[3575] Col. Stoffel, Guerre civile, ii, 389.

[3576] Le Verrier overlooks or ignores the fact that in his very next letter (x, 18, § 1), also written at Cumae, Cicero described the weather as ‘an absolutely dead calm’ (mirificae tranquillitates).

[3577] Mr. Shuckburgh (The Letters of Cicero, i, 1899, p. 327) says by mistake, ‘the 26th of September,’ forgetting that in the unreformed Roman calendar there were not 30, but only 29 days in September.

[3578] Att., iv, 18, § 5. The MS. reading is (a litoribus Britanniae) proximo, which is nonsense. Dr. Vogel, however, attempts to translate the untranslatable. ‘What other meaning,’ he asks (Neue Jahrbücher für Philologie, &c., cliii, 1896, p. 283), ‘can the somewhat extraordinary expression datas a litoribus Britanniae proximo have than that the letter was written in the neighbourhood of the coast of Britain, and therefore not quite at the sea?’ The words will not bear this or any other meaning; and it is obvious that Caesar would have gained nothing by writing when he was ‘not quite at the sea’; unless, indeed, in order to save a few hours’ delay in the transmission of an unimportant private letter, he had sent on a messenger to the coast with orders to embark on a special galley! For proximo Boot substituted proximis, a conjecture which is generally accepted. Whatever Cicero may have written, it is certain that the letters which he received from his brother and from Caesar were written in Britain; but T. Bergk, to whom the conclusions which commend themselves to plain men are generally distasteful, insists (Jahrbücher für classische Philologie, 13 Supplementband, 1884, p. 616) that litoribus Britanniae proximo means ‘the coasts nearest to Britain, that is to say, Boulogne’; and he defends this interpretation by the argument that Caesar had a rooted dislike of mentioning unknown names. But, as Bergk himself maintains, Boulogne was the Portus Itius; and, as Caesar twice mentioned the Portus Itius in his Commentaries (B. G., v, 2, § 3; 5, § 1), it is difficult to see why he should have shrunk from doing so in a letter.

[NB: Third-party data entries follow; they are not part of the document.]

Paper: PMC6549077
Source: Rummagene, which extracts columns of genes from supplementary tables. Genes are given as human symbols even where the study used another organism, and not in the table's order.

Column: or-42-01-0079.nxml--Variables
Caption: to low-risk in the OS and DFS of PDAC (Fig. 3A and B and **Table I**)  Survival analysis of the cystatin gene family in patients with early-stage PDACCST1CST2CST3CST4CST5CST6CST7
Genes (7): CST1, CST2, CST3, CST4, CST5, CST6, CST7
Genes (95): ATP4A, AFDN, BACH1, RHOH, BCL6, CST3, RIOK3, CNN2, APAF1, ATF2, SLC9A3, ASAH1, ADRB3, APC, FGF4, ALOX12B, CLPS, SCAF11, ANXA1, GLDC, ADD3, DEFA4, LMNTD1, DCC, LOC100533997, ATP5PO, CDH2, CTSK, NCAM2, BFSP1, BCHE, DOCK1, ADGRB2, AKT1, CRH, GLO1, GABRA5, TCAP, BCAS1, MDM2, WDR37, CCNE1, CDH6, PLAT, BUB1B, ELF4, ALPI, APRT, VOPP1, SOD3, ADAM18, POTEA, ALDH1B1, MYT1, PRKCI, TSPO, ESR1, DCTD, TEX28, C1QB, PRIM2, CEBPA, CTSS, MET, DST, MPHOSPH8, ATP6AP1, APOBEC1, CYB5A, APOA1, APBA2, NDUFC2, CST4, BIRC5, DAB2, ALAS1, CLCN3, POU1F1, CPT1B, ACTL6A, AZU1, ALDH7A1, DGKB, SKIL, BHLHE41, GNAS, FOXO3B, AGL, ANGPT2, ARHGDIB, TSPAN31, ALX3, ANXA6, BGLAP, MRGPRD
Column: NIHMS629713-supplement-Supllementary_information_2.xlsx-S_Table_6-Copy_Number-Unnamed_12
Caption: matched normal material from 230 previously untreated lung adenocarcinoma patients who provided informed consent (**Supplementary Table 1**)

Genes (95): AMT, APOA4, POLB, VSTM2A, PSPC1, BDKRB1, STX16, AQP9, ATP6V1B2, LMNTD1, MPPED1, ART4, TYMP, ARL1, ARHGDIB, CD22, CAPN3, ZFHX3, ANGPT2, AVPR2, GLP1R, C1QC, SLC2A2, F11, CTSS, DEFA5, BMP2, GABRB3, ALPP, FUCA2, RAP1B, STARD3, INSL4, CDH7, TRIM23, ECM1, DIP2C, CYP7A1, GSDME, BCL6, DCTD, IGHMBP2, BACH1, BSPH1, CFD, CHRNB2, PHKG1, AMPD1, DLX1, BDH1, DKC1, F9, ADAM9, ACVR2B, TERT, CCNC, AK2, ECHS1, SKIL, BHMT, CDH9, FGF10, RMC1, CST4, DCC, PTP4A1, APBA1, APC, CST5, PRKN, HCN2, TSFM, ARG2, BLVRB, PROS1, C1QA, WNT2, CEBPG, APOH, MAPK14, ATP5ME, MRGPRF, BAGE, CPE, ADK, SLC34A2, TMPRSS15, DOK5, OPRL1, BUB1B, ALDOB, FLII, FECH, OMP, ASAH1
Column: NIHMS629713-supplement-Supllementary_information_2.xlsx-S_Table_6-Copy_Number-Unnamed_13
Caption: matched normal material from 230 previously untreated lung adenocarcinoma patients who provided informed consent (**Supplementary Table 1**)

Genes (92): ANXA1, CAPN3, FNTA, APEH, ART4, DCTD, DNAH8, ACY1, GABRG3, TPTE2, IKZF3, FECH, AP2M1, BDH1, ASCL1, TRIP13, ADRA2A, KCNJ12, CKS1B, APOC3, ANK1, CHKB, BAGE, ARID3A, TRIM23, ALOX15, BGN, ALPG, CXADR, HSPA13, CTDSP2, TCIM, CDH10, ACSL1, C1R, BAG2, FOXA2, BTF3, AMPD2, FYB1, ROBO1, CHRM5, TSHZ2, CEBPA, IRAK4, F11, CST5, INPP5A, PAK1, BSG, LARP4B, AUH, BDKRB2, ARHGDIA, DEFA6, AK4, ATP6V1B2, BDKRB1, GPR31, CA6, CDC25B, SLC2A2, PSPH, YEATS4, JAK2, ECM1, SLC20A2, NKX3-2, C1QB, PDCD2, SLC35D4, TPCN2, CYB5A, ST7, MAPK11, BMP1, ENSA, GUCA1A, CGA, TESMIN, GPC4, ETV1, COX6B1, B2M, VAPB, PPARGC1A, KDSR, CAPNS1, DLX2, PTK6, DNASE1L1, ARSB
Column: NIHMS629713-supplement-Supllementary_information_2.xlsx-S_Table_6-Copy_Number-Unnamed_14
Caption: matched normal material from 230 previously untreated lung adenocarcinoma patients who provided informed consent (**Supplementary Table 1**)

Genes (90): FAT1, SLC38A2, APBA1, MAPK12, CNR1, EFNA2, GUCA1B, DEFB1, ALPL, ADCY5, CPT1B, ASAH1, EVX1, AOX1, CAPZB, PSMB1, LTO1, SEC61G, TFEC, ARSB, CAMK4, ETV2, MIEN1, CLCN2, GRM1, ETFDH, ATOX1, TMEM50B, FGF13, SEL1L3, SRMS, BST1, POLR3D, CDH12, PHF3, CABLES1, C1S, SSTR4, AVIL, BDKRB2, CHRM5, CCT2, ADRB1, FOXA2, BMP1, SEC62, ALOX15B, ACSL1, AMY1A, GALR1, AP2M1, DYNC1I2, LLGL1, CA4, KLF9, GABPA, CA5A, THRSP, GDNF, MGMT, ATP2A2, CENPB, PRELID3B, BCAT1, PTPRD, TPTE, ATP5MC1, PDCD6, FGF19, ROBO2, BLK, C3, NPBWR1, DCC, VDAC3, ARCN1, CLK2, FCGR1A, ZFP36L1, EMD, C1QC, ENSA, CHRNA7, CEBPG, CCNE1, GTPBP4, KDSR, IDO2, GLO1, ARF4
Column: NIHMS629713-supplement-Supllementary_information_2.xlsx-S_Table_6-Copy_Number-Unnamed_15
Caption: matched normal material from 230 previously untreated lung adenocarcinoma patients who provided informed consent (**Supplementary Table 1**)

Bergk’s theory leads him to the absurd conclusion that Caesar quitted Britain for Gaul on the day before he wrote this letter, that is to say, on the 29th (or 30th) of August of the Julian calendar. Absurd, because, as I show in the text (p. 713), Cicero would in that case have written, not (exercitum e Britannia) reportabant, but reportaverant; and because Caesar, who had not quitted Britain in the preceding year until, at the earliest, September 11, would not have felt obliged to sail four weeks before the equinox ‘because the equinox was at hand’, and would certainly have thought it perfectly safe to wait several days longer for the return of the ships which carried the first detachment of his army back to Gaul, and which he could ill spare.

[3579] B. G., v, 23, § 5.

[3580] Cicero, Att., iv, 18, § 5; B. G., v, 23.

[3581] Cicero, Q. fr., iii, 3, § 1.

[3582] Cf. Unger (Neue Jahrbücher für Philologie, &c., cxxix, 1884, p. 586), and Zumpt (Jahrbücher für classische Philologie, vii Supplementband, 1873-5, p. 564).

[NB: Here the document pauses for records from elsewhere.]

Gene lists read by software from the paper's tables and supplementary files (Rummagene). Names were converted to human gene symbols, whatever the organism studied; row order is not kept.

Genes (5): ERCC2, GSTP1, SLC16A5, SOD2, XPC
Column: oncotarget-09-30883.nxml--Gene
Caption: with P > 0.05, MAF ≥30% and percentage of missing genotype <5%, see Table **2**  SNPs genotyping quality and control checksGSTP1SOD2XPCERCC2SLC16A5

Paper: PMC6089394
Paper: PMC2656905
Gene lists read by software from the paper's tables and supplementary files (Rummagene). Names were converted to human gene symbols, whatever the organism studied; row order is not kept.

Column: bcr2213.nxml--Gene
Caption: SNPs have nominally significant associations, five with ER status and four with grade (Table **4**)  Comparison of extremes of phenotypic subgroupsFGFR2ATMTOX3ESR1IGF1LSP1
Genes (6): IGF1 TOX3 ESR1 LSP1 FGFR2 ATM
Paper: PMC5121468
Source: Rummagene, which extracts columns of genes from supplementary tables. Genes are given as human symbols even where the study used another organism, and not in the table's order.

Column: MI2016-8491956.nxml--Characterization_of_induced_Breg
Genes (7): CD19, CD5, CD38, IL10, NT5E, CD24, CD27
Column: pone.0246668.s003.xlsx-network-constrained_ILFS-BRCA
Caption: biomarkers obtained by the above-mentioned feature selection methods for five cancer types in the **S2 Table**  Biomarkers selected for BRCA, COAD, KIRC, LIHC and PRAD.(XLSX)  Click here for additional data file
Genes (100): ALYREF, AQR, BCAS2, BUD31, CCAR1, CD2BP2, CDC40, CDC5L, CHERP, CLP1, CPSF2, CPSF3, CPSF4, CPSF7, CRNKL1, CSTF1, CSTF2, CSTF2T, CSTF3, CTNNBL1, CWC15, CWC22, CWC25, CWC27, DDX23, DDX42, DDX46, DHX15, DHX16, DHX38, DHX9, DNAJC8, EFTUD2, EIF4A3, ELAVL1, ELAVL2, FIP1L1, FUS, GPKOW, GTF2F1, GTF2F2, HNRNPA0, HNRNPA1, HNRNPA2B1, HNRNPC, HNRNPD, HNRNPF, HNRNPH1, HNRNPH2, HNRNPL, HNRNPM, HNRNPR, HNRNPU, HNRNPUL1, HSPA8, ISY1, LSM2, LSM3, LSM4, LSM5, LSM6, LSM7, MAGOH, MAGOHB, NCBP1, NCBP2, NUDT21, PAPOLA, PCBP1, PCBP2, PCF11, POLR2A, POLR2B, POLR2C, POLR2D, POLR2E, POLR2F, POLR2G, POLR2H, POLR2I, POLR2J, POLR2K, POLR2L, PPIE, PRPF19, RBM8A, RNPS1, SNRPE, SNW1, SRSF1, SRSF5, SRSF6, SRSF7, SRSF9, U2AF1L4, U2AF2, UPF3B, WDR33, XAB2, YBX1

Column: pone.0246668.s003.xlsx-network-constrained_ILFS-COAD
Genes (100): ALYREF, AQR, BCAS2, BUD31, CCAR1, CD2BP2, CDC40, CDC5L, CHERP, CLP1, CPSF3, CPSF4, CPSF7, CRNKL1, CSTF1, CSTF2, CSTF3, CTNNBL1, CWC15, CWC22, CWC25, CWC27, DDX23, DDX42, DDX46, DHX15, DHX16, DHX38, DHX9, DNAJC8, EFTUD2, EIF4A3, ELAVL1, FIP1L1, FUS, GPKOW, GTF2F1, GTF2F2, HNRNPA0, HNRNPA1, HNRNPA2B1, HNRNPC, HNRNPD, HNRNPF, HNRNPH1, HNRNPH2, HNRNPL, HNRNPM, HNRNPR, HNRNPU, HNRNPUL1, HSPA8, ISY1, LSM2, LSM4, LSM5, LSM6, LSM7, MAGOH, MAGOHB, NCBP1, NCBP2, NUDT21, PABPN1, PCBP1, PCBP2, PCF11, POLR2B, POLR2C, POLR2D, POLR2E, POLR2F, POLR2G, POLR2H, POLR2I, POLR2J, POLR2K, POLR2L, PPIE, PPIL1, PRPF19, PRPF4, RBM8A, RNPS1, SF3B3, SNRNP70, SNRPB, SNRPD2, SNRPF, SNW1, SRSF1, SRSF6, SRSF7, SRSF9, U2AF1L4, U2AF2, UPF3B, WDR33, XAB2, YBX1

Column: pone.0246668.s003.xlsx-network-constrained_ILFS-KIRC
Genes (100): ALYREF, AQR, BCAS2, BUD31, CCAR1, CD2BP2, CDC40, CDC5L, CHERP, CLP1, CPSF2, CPSF3, CPSF4, CPSF7, CRNKL1, CSTF1, CSTF2T, CSTF3, CTNNBL1, CWC15, CWC22, CWC25, CWC27, DDX23, DDX42, DDX46, DHX15, DHX16, DHX38, DHX9, DNAJC8, EFTUD2, EIF4A3, ELAVL1, ELAVL2, FIP1L1, FUS, GPKOW, GTF2F1, GTF2F2, HNRNPA0, HNRNPA1, HNRNPA2B1, HNRNPC, HNRNPD, HNRNPF, HNRNPH1, HNRNPH2, HNRNPL, HNRNPM, HNRNPR, HNRNPU, HNRNPUL1, HSPA8, ISY1, LSM2, LSM3, LSM4, LSM5, LSM6, LSM7, MAGOH, MAGOHB, NCBP1, NCBP2, NUDT21, NUP107, PABPN1, PAPOLA, PCBP1, PCBP2, PCF11, POLR2A, POLR2B, POLR2C, POLR2D, POLR2E, POLR2F, POLR2G, POLR2H, POLR2I, POLR2J, POLR2K, PPIE, PRPF19, RBM8A, RNPS1, SNRPN, SNW1, SRSF5, SRSF6, SRSF7, SRSF9, U2AF1L4, U2AF2, UBC, UPF3B, WDR33, XAB2, YBX1

Column: pone.0246668.s003.xlsx-network-constrained_ILFS-LIHC
Genes (100): ALYREF, AQR, BUD31, CCAR1, CD2BP2, CDC5L, CHERP, CLP1, CPSF3, CPSF4, CPSF7, CRNKL1, CSTF1, CSTF2, CSTF3, CTNNBL1, CWC15, CWC25, CWC27, DDX23, DDX42, DDX46, DHX15, DHX16, DHX9, DNAJC8, EFTUD2, EIF4A3, ELAVL1, ELAVL2, FIP1L1, FUS, GPKOW, GTF2F1, GTF2F2, HNRNPA0, HNRNPA1, HNRNPA2B1, HNRNPC, HNRNPD, HNRNPF, HNRNPH1, HNRNPH2, HNRNPL, HNRNPM, HNRNPR, HNRNPU, HNRNPUL1, HSPA8, ISY1, LSM2, NCBP1, NCBP2, NUDT21, PCBP1, POLR2A, POLR2B, POLR2C, POLR2D, POLR2E, POLR2G, POLR2H, POLR2I, POLR2J, POLR2K, POLR2L, PPIE, PPIL1, PQBP1, PRCC, PRPF19, PRPF3, PRPF31, PRPF6, PUF60, RBM22, RBMX, RNPS1, SART1, SF3B2, SF3B4, SNRNP200, SNRNP70, SNRPA1, SNRPB, SNRPB2, SNRPD1, SNRPD2, SNRPE, SNW1, SRSF1, SUGP1, SYMPK, TXNL4A, U2AF2, U2SURP, USP39, WDR33, XAB2, YBX1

Bergk (ib., 13 Supplementband, 1884, p. 618), remarking that Napoleon admits that Caesar quitted Britain in 55 B.C. as early as the 12th of September, says that the rise of Arcturus, which, according to Pliny (Nat. Hist., xviii, 31 [74], § 310), took place on that day, marked the commencement of the stormy season, and that it is therefore inconceivable that Caesar would have postponed his departure until the middle of the month. I do not attach the least importance to this argument. Caesar went by the equinox, not by the rise of Arcturus, and he waited as long as he thought safe. Moreover, Bergk apparently forgets that the date fixed by Pliny for the rise of Arcturus was borrowed from the Julian calendar, the astronomical calculations for which were not made until 46 B.C. [It should be noted that, according to Columella (De re rust., xi, 2), whom Bergk also quotes, the rise of Arcturus took place on the 17th of September, but the 13th presaged the approach of stormy weather (tempestatem significat).]